Rule 1.14 labels a client as having “diminished capacity” if the client has some limit on their ability to fully participate in decisions.  A client’s diminishment can occur on a continuum.  A client may be able to understand and participate in simple decisions, but unable to understand more complex issues.  In that situation, the lawyer should continue with the ordinary attorney-client relationship with those simpler issues.

Mother filed for an involuntary guardianship over her son (Jason).  The court appointed counsel for Jason in the guardianship proceedings.  In consulting with Jason the attorney learned that Jason disputed the facts set out in the guardianship petition and opposed the guardianship.  However, the lawyer also developed a belief that Jason was  “troubled” 31-year old man.  In her report, the attorney concluded that appointing Mother as the guardian would be “reasonable.”  Has the lawyer acted appropriately in this situation?  [In re Guardianship of Henderson, 838 A.2d 1277 (N.H. 2003)]

No. The client was able to communicate with the lawyer about what the client wanted.  The lawyer, instead of advocating for the client’s objective, advocated for what the lawyer thought was in the best interest of the client.  A diminished client is one that cannot make decisions on their own – not one that is making decisions that the lawyer does not agree with.  Essentially in this case the lawyer acted as a guardian ad litem, advising the court on what she thought was in the best interest of Jason, instead of as a lawyer advocating for what Jason wanted.

The first problem faced by a lawyer is how to determine whether a client indeed has diminished capacity.  Comment [6] to Rule 1.14 says that a lawyer should consider the following:  “[1] the client’s ability to articulate reasoning leading to a decision, [2] variability of state of mind and ability to appreciate consequences of a decision; [3] the substantive fairness of a decision; and [4] the consistency of a decision with the known long-term commitments and values of the client.”  These are fine factors in theory, but how does a lawyer make this determination in practice?  In their book, Alzheimer’s and the Law: Counseling Clients with Dementia and Their Families (2013), authors Kerry Peck and Rick L. Law discuss a lawyer’s obligation when representing elderly clients who are suffering from mental impairment generally and Alzheimer’s in particular. For any of you who might be interested in an estate planning practice, this looks like a very good book to have in your library.[2]

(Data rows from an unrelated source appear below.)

Organism: Mus musculus (translated from human by orthology)
Evidence: text mining, prediction, high-throughput screens or automatic expansion of pathway diagrams; not curated as such by hand

Text-mined or predicted regulation:
- Runx1 regulates transcription of [this gene product] [PAZAR, DoRothEA confidence D; PMID 20019798]
- Transcription factors without a cited paper, each regulates transcription of [this gene product]: Cebpa, Ctcf, Egr1, Ets1, Fos, Foxa1, Gata2, Gata3, Hnf4a, Mitf, Prdm14, Spi1, Stat1, Tfap2c, Znf263 [PAZAR, DoRothEA confidence D]

Target: Fars2
Identifier: Q99M01
Protein name: Phenylalanine--tRNA ligase, mitochondrial
Pathway: Mismatch repair - Microbacterium lemovicicum
KEGG pathway mlv03430
Organism: Microbacterium lemovicicum (Prokaryotes > Bacteria > Actinomycetota > Microbacterium)
Class: Genetic Information Processing > Replication and repair

[Genes]
  uvrD1 (CVS47_00610): ATP-dependent DNA helicase UvrD1 [K03657; EC 5.6.2.4]
  uvrD2 (CVS47_01826): ATP-dependent DNA helicase UvrD2 [K03657; EC 5.6.2.4]
  rep_1 (CVS47_01831): ATP-dependent DNA helicase Rep [K03657; EC 5.6.2.4]
  xseA (CVS47_01935): Exodeoxyribonuclease 7 large subunit [K03601; EC 3.1.11.6]
  xseB (CVS47_01936): Exodeoxyribonuclease 7 small subunit [K03602; EC 3.1.11.6]
  ssb2 (CVS47_01598): Single-stranded DNA-binding protein 2 [K03111]
  ssb (CVS47_03336): Single-stranded DNA-binding protein [K03111]
  dnaE1 (CVS47_01186): DNA polymerase III subunit alpha [K02337; EC 2.7.7.7]
  dnaN (CVS47_00002): DNA polymerase III subunit beta [K02338; EC 2.7.7.7]
  dnaX_2 (CVS47_02357): DNA polymerase III subunit gamma/tau [K02343; EC 2.7.7.7]
  CVS47_01532: hypothetical protein [K02340; EC 2.7.7.7]
  dnaX_1 (CVS47_02314): DNA polymerase III subunit tau [K02341; EC 2.7.7.7]
  polC_1 (CVS47_01266): DNA polymerase III PolC-type [K02342; EC 2.7.7.7]
  polC_2 (CVS47_01926): DNA polymerase III PolC-type [K02342; EC 2.7.7.7]
  ligA (CVS47_01618): DNA ligase [K01972; EC 6.5.1.2]
40. CDP-diacylglycerol synthetase (n-C18:1) (DASYN181), EC 2.7.7.41
   CTP + H+ + 1,2-dioctadec-11-enoyl-sn-glycerol 3-phosphate → CDP-1,2-dioctadec-11-enoylglycerol + Diphosphate  (cytosol)
   Genes: WP_054722475.1

41. Phosphatidylserine syntase (n-C18:1) (PSSA181), EC 2.7.8.8
   CDP-1,2-dioctadec-11-enoylglycerol + L-Serine → CMP + H+ + Phosphatidylserine (dioctadec-11-enoyl, n-C18:1)  (cytosol)

42. Phosphatidylserine decarboxylase (n-C18:1) (PSD181), EC 4.1.1.65
   H+ + Phosphatidylserine (dioctadec-11-enoyl, n-C18:1) → CO2 + Phosphatidylethanolamine (dioctadec-11-enoyl, n-C18:1)  (cytosol)

43. Acylphosphatase (C18:1) (APH181)
   H2O + Octadecanoyl-phosphate (n-C18:1) → 2 H+ + Octadecenoate (n-C18:1) + Phosphate  (cytosol)
   Genes: WP_054723387.1

44. Aldose reductase (acetol) (ALR4x)
   Acetol + H+ + NADH → (R)-Propane-1,2-diol + NAD+  (cytosol)
   Genes: WP_056950052.1

45. Lysophospholipase L2 (2-acylglycerophosphotidate, n-C12:0) (LPLIPAL2A120), EC 3.1.1.5
   2-dodecanoyl-sn-glycerol 3-phosphate + H2O → Dodecanoate (n-C12:0) + Glycerol 3-phosphate + 2 H+  (cytosol)

46. 2-acyl-glycerophospho-ethanolamine acyltransferase (n-C12:0) (2AGPEAT120)
   2-Acyl-sn-glycero-3-phosphoethanolamine (n-C12:0) + ATP + Dodecanoate (n-C12:0) → AMP + Phosphatidylethanolamine (didodecanoyl, n-C12:0) + Diphosphate  (cytosol)

47. Glycerol-3-phosphate acyltransferase (C12:0) (G3PAT120), EC 2.3.1.15
   Dodecanoyl-ACP (n-C12:0ACP) + Glycerol 3-phosphate → 1-dodecanoyl-sn-glycerol 3-phosphate + Acyl carrier protein  (cytosol)
   Genes: WP_056949897.1

48. Glycerol-3-phosphate acyltransferase (C14:0) (G3PAT140), EC 2.3.1.15
   Glycerol 3-phosphate + Myristoyl-ACP (n-C14:0ACP) → 1-tetradecanoyl-sn-glycerol 3-phosphate + Acyl carrier protein  (cytosol)
   Genes: WP_056949897.1

49. Glycerol-3-phosphate acyltransferase (C16:0) (G3PAT160), EC 2.3.1.15
   Glycerol 3-phosphate + Palmitoyl-ACP (n-C16:0ACP) → 1-hexadecanoyl-sn-glycerol 3-phosphate + Acyl carrier protein  (cytosol)
   Genes: WP_056949897.1

50. Glycerol-3-phosphate acyltransferase (C16:1) (G3PAT161), EC 2.3.1.15
   Glycerol 3-phosphate + Cis-hexadec-9-enoyl-[acyl-carrier protein] (n-C16:1) → 1-hexadec-9-enoyl-sn-glycerol 3-phosphate + Acyl carrier protein  (cytosol)
   Genes: WP_056949897.1

51. Glycerol-3-phosphate acyltransferase (C18:0) (G3PAT180), EC 2.3.1.15
   Glycerol 3-phosphate + Octadecanoyl-ACP (n-C18:0ACP) → 1-octadecanoyl-sn-glycerol 3-phosphate + Acyl carrier protein  (cytosol)
   Genes: WP_056949897.1

52. Glycerol-3-phosphate acyltransferase (C18:1) (G3PAT181), EC 2.3.1.15
   Glycerol 3-phosphate + Cis-octadec-11-enoyl-[acyl-carrier protein] (n-C18:1) → 1-octadec-11-enoyl-sn-glycerol 3-phosphate + Acyl carrier protein  (cytosol)
   Genes: WP_056949897.1

53. Glycerol-3-phosphate dehydrogenase (NAD) (G3PD1), EC 1.1.1.94
   Glycerol 3-phosphate + NAD+ ⇌ Dihydroxyacetone phosphate + H+ + NADH  (cytosol)
   Genes: WP_054722149.1

54. Glycerol 3 phosphate dehydrogenase  menaquinone 7 (G3PD4)
   Glycerol 3-phosphate + Menaquinone 7 → Dihydroxyacetone phosphate + Menaquinol 7  (cytosol)
   Genes: WP_056951513.1

55. Lysophospholipase L2 (2-acylglycerophosphotidate, n-C14:0) (LPLIPAL2A140), EC 3.1.1.5
   2-tetradecanoyl-sn-glycerol 3-phosphate + H2O → Glycerol 3-phosphate + 2 H+ + Tetradecanoate (n-C14:0)  (cytosol)

56. Lysophospholipase L2 (2-acylglycerophosphotidate, n-C16:0) (LPLIPAL2A160), EC 3.1.1.5
   2-hexadecanoyl-sn-glycerol 3-phosphate + H2O → Glycerol 3-phosphate + 2 H+ + Hexadecanoate (n-C16:0)  (cytosol)

57. Lysophospholipase L2 (2-acylglycerophosphotidate, n-C18:0) (LPLIPAL2A180), EC 3.1.1.5
   2-octadecanoyl-sn-glycerol 3-phosphate + H2O → Glycerol 3-phosphate + 2 H+ + Octadecanoate (n-C18:0)  (cytosol)

58. 2-acyl-glycerophospho-ethanolamine acyltransferase (n-C18:0) (2AGPEAT180), EC 2.3.1.40
   2-Acyl-sn-glycero-3-phosphoethanolamine (n-C18:0) + ATP + Octadecanoate (n-C18:0) → AMP + Phosphatidylethanolamine (dioctadecanoyl, n-C18:0) + Diphosphate  (cytosol)

59. Lysophospholipase L2 (2-acylglycerophosphotidate, n-C18:1) (LPLIPAL2A181)
   2-octadec-11-enoyl-sn-glycerol 3-phosphate + H2O → Glycerol 3-phosphate + 2 H+ + Octadecenoate (n-C18:1)  (cytosol)

60. Lysophospholipase L2 (2-acylglycerophosphoethanolamine, n-C14:0) (LPLIPAL2E140)
   2-Acyl-sn-glycero-3-phosphoethanolamine (n-C14:0) + H2O → Sn-Glycero-3-phosphoethanolamine + H+ + Tetradecanoate (n-C14:0)  (cytosol)

61. Glycerophosphodiester phosphodiesterase (Glycerophosphoethanolamine) (GPDDA2), EC 3.1.4.46
   Sn-Glycero-3-phosphoethanolamine + H2O → Ethanolamine + Glycerol 3-phosphate + H+  (cytosol)
   Genes: WP_056950365.1 or WP_082603331.1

The reality is that lawyers have always engaged in some initial assessements – even before Rule 1.14 was amended in 2002.  At the most basic, a lawyer has to assess whether a potential client has the capacity to enter into an engagement letter with the lawyer.  In addition, certain legal transactions require lawyers to evaluate client capacity.  For example, a client who wants the lawyer to assist in drafting a will, must ensure that the client is of “sound” mind.  In addition, a client seeking lawyer representation with regard to a contract must also have an idea of the substance of the contract they are entering into.  In the past, however, the extent of the assessment placed on the lawyer was minimal.  If the lawyer failed to adequately assess a client seeking a will, the aggrieved heirs would have a difficult time succeeding in a malpractice claim againt the lawyer either because of lack of privity or because of the difficulty in establishing that the lawyer breached a duty:  after all, if all lawyers are engaging in a superficial assessment of competence, then it would not be a breach of duty for this lawyer to do so.  However, with an aging population, and increasing expectation that a lawyer will do more (as demonstrated by the amendments to Rule 1.14), lawyers risk malpractice liability if they fail to do an adequate assessment of capacity.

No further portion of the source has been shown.